Collection entries »

- Opening Delimiter -

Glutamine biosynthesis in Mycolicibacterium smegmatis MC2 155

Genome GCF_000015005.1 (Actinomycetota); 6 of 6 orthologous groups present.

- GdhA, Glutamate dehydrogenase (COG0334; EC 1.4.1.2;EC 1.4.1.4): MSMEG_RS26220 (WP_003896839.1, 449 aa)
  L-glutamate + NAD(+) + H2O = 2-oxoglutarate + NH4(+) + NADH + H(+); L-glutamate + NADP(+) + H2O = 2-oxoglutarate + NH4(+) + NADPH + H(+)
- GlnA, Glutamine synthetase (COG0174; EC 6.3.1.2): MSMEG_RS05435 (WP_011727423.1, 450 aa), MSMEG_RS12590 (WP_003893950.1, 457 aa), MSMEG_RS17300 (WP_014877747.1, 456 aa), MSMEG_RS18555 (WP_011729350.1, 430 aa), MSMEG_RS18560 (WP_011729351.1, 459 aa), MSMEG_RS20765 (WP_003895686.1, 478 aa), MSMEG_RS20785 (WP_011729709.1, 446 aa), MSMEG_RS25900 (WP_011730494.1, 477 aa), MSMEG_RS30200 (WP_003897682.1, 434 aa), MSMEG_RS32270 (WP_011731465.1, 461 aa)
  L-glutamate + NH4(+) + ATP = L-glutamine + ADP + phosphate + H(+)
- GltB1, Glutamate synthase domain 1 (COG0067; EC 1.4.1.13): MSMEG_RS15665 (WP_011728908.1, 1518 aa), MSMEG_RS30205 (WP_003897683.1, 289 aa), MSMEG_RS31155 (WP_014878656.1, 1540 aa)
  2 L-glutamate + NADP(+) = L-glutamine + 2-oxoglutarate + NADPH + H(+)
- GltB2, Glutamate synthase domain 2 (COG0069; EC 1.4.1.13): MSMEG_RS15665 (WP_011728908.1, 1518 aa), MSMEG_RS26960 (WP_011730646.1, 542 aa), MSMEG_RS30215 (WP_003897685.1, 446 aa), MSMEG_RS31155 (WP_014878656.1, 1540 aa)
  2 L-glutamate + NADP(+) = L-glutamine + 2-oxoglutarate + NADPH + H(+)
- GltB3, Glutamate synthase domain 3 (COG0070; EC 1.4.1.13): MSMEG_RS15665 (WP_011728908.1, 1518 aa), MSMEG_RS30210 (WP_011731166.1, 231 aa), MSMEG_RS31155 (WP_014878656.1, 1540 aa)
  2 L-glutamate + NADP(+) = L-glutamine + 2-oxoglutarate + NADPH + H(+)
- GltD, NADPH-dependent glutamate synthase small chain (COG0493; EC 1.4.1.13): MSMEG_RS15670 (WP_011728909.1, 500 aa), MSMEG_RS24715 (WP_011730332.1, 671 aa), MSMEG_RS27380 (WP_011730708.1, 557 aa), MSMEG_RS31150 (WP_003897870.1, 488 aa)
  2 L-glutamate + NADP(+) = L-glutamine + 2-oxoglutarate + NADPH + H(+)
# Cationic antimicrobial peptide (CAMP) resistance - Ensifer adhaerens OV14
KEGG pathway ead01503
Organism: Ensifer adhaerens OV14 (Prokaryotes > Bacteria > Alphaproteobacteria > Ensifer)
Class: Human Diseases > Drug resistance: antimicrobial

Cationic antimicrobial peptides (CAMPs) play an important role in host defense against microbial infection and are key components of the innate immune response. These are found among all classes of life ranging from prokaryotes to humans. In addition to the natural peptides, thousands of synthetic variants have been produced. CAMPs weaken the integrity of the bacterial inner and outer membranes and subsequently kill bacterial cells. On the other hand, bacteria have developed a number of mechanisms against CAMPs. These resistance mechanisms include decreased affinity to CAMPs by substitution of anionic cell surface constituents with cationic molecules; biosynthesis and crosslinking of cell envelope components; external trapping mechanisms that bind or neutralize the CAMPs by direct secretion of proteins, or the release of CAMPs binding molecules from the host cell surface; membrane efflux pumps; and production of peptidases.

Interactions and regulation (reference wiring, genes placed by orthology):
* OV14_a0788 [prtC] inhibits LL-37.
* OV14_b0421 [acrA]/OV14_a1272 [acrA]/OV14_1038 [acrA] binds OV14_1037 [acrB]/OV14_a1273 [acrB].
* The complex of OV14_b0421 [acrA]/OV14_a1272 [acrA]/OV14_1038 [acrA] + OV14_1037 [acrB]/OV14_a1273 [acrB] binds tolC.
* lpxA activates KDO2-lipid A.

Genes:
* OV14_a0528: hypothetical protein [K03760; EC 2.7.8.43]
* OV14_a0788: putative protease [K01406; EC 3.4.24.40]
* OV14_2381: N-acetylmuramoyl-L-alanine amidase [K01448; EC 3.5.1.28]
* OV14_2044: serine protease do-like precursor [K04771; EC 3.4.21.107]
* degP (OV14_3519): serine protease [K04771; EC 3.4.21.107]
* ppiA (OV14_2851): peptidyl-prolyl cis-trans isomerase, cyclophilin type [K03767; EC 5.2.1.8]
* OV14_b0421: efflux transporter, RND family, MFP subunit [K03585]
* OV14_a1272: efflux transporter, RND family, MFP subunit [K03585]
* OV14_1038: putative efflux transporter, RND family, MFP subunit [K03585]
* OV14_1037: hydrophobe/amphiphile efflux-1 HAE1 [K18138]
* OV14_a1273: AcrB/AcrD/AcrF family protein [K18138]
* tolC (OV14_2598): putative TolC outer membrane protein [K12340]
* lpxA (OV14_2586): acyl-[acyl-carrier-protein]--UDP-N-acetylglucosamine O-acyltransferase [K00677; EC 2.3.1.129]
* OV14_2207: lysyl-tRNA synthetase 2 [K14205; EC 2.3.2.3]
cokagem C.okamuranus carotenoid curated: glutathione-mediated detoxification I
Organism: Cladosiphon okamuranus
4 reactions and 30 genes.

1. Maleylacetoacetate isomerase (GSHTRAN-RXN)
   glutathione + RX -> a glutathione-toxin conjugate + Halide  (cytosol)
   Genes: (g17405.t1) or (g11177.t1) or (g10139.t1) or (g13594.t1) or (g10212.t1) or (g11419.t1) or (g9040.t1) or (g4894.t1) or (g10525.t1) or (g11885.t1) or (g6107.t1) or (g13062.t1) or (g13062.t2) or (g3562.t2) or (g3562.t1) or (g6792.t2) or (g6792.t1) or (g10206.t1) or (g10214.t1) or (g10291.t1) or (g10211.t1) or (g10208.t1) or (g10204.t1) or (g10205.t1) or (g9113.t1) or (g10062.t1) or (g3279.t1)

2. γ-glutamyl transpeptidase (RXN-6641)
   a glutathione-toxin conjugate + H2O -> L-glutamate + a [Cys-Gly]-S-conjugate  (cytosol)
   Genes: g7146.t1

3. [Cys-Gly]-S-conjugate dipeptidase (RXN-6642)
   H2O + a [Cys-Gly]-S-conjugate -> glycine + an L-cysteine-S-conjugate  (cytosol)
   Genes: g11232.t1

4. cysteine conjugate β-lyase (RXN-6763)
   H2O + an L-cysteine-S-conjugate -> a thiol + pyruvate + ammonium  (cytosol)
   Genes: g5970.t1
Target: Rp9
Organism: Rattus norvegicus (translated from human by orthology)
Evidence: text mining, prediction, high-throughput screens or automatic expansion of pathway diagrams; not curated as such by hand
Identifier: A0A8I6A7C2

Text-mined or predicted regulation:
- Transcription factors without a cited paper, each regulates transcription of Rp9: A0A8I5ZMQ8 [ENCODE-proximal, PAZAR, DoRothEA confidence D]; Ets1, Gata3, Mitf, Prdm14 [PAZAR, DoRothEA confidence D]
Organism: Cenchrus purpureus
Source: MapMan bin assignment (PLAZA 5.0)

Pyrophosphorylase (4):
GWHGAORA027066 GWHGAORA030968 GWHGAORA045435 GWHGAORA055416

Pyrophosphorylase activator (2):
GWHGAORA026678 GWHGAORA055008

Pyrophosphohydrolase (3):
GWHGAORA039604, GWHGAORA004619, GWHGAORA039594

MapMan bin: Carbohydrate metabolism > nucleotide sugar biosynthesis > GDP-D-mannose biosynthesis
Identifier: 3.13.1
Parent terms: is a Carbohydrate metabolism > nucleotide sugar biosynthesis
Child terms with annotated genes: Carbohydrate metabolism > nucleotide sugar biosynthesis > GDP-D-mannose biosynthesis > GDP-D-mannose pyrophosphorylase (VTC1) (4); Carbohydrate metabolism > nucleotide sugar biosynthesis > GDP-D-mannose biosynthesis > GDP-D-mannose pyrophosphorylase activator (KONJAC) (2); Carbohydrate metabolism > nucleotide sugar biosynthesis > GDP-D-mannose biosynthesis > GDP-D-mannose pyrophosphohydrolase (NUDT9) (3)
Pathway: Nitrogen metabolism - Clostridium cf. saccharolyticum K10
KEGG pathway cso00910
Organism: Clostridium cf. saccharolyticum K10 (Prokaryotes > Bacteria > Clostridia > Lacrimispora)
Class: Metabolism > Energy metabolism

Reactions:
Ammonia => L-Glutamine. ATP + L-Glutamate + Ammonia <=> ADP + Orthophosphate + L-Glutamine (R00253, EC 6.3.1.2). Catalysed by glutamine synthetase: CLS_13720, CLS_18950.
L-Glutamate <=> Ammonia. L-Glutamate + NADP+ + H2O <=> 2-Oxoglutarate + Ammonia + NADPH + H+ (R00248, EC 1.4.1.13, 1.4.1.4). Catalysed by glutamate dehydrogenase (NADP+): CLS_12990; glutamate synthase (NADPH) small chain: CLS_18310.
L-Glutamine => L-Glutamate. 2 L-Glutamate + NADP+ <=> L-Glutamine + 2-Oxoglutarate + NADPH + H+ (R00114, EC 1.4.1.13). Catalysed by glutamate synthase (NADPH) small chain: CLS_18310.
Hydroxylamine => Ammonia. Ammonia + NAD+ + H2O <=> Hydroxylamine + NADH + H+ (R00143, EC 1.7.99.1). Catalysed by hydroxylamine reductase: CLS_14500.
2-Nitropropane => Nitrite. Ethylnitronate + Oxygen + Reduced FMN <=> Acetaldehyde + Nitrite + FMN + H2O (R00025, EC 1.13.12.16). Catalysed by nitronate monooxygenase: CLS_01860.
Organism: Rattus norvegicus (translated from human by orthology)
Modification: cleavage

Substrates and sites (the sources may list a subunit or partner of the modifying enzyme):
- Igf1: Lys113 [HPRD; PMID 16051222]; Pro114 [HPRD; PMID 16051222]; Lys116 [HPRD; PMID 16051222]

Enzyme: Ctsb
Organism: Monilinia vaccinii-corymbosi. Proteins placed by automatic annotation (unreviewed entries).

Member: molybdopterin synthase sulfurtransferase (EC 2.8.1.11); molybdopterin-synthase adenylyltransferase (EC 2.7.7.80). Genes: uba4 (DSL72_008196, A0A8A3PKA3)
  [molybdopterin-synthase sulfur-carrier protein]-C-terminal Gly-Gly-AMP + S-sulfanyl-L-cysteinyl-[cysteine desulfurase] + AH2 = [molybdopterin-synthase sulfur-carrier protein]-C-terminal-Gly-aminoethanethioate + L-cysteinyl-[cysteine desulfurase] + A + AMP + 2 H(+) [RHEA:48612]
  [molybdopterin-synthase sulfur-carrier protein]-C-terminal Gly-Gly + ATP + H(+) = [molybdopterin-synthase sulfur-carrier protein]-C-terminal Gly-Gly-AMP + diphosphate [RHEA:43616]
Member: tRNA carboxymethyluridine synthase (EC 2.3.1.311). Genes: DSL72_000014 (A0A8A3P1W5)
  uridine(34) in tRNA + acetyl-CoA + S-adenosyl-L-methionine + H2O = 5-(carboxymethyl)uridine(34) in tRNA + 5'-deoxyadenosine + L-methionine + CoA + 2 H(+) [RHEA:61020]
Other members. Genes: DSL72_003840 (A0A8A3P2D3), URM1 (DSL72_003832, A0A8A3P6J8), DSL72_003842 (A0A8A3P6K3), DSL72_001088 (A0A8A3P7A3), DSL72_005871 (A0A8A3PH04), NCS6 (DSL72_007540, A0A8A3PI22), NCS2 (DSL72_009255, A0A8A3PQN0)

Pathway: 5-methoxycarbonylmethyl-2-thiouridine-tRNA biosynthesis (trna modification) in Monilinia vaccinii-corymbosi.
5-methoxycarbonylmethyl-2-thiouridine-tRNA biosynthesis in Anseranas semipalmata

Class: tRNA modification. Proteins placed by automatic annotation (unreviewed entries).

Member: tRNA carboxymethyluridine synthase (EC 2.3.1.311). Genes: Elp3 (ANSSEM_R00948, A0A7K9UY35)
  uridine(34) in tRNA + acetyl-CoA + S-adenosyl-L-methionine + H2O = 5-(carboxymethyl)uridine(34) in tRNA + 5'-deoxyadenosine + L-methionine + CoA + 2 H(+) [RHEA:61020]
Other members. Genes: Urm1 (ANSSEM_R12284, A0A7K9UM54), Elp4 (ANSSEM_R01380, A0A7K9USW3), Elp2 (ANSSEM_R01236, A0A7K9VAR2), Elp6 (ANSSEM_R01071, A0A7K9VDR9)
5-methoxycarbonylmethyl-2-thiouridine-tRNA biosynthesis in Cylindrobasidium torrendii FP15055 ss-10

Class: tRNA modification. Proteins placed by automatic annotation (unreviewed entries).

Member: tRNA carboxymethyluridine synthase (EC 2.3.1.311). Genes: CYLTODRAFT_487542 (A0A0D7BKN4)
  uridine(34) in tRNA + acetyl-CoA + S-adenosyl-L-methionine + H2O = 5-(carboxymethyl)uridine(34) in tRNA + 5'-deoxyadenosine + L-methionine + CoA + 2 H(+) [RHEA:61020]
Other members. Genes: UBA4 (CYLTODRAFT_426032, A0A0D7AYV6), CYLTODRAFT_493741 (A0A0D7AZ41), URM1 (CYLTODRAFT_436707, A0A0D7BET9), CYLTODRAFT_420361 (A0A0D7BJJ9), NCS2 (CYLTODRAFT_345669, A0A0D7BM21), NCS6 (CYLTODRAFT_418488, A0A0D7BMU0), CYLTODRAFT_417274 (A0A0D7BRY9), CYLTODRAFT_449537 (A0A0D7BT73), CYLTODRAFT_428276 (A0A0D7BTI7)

- Closing Delimiter -

Print exactly the lines above, between the one holding "protease [K04771; EC 3.4.21.107]" and the one holding "family protein [K18138]", inclusive, and nothing besides.

EXERCISE SOLUTION »
* degP (OV14_3519): serine protease [K04771; EC 3.4.21.107]
* ppiA (OV14_2851): peptidyl-prolyl cis-trans isomerase, cyclophilin type [K03767; EC 5.2.1.8]
* OV14_b0421: efflux transporter, RND family, MFP subunit [K03585]
* OV14_a1272: efflux transporter, RND family, MFP subunit [K03585]
* OV14_1038: putative efflux transporter, RND family, MFP subunit [K03585]
* OV14_1037: hydrophobe/amphiphile efflux-1 HAE1 [K18138]
* OV14_a1273: AcrB/AcrD/AcrF family protein [K18138]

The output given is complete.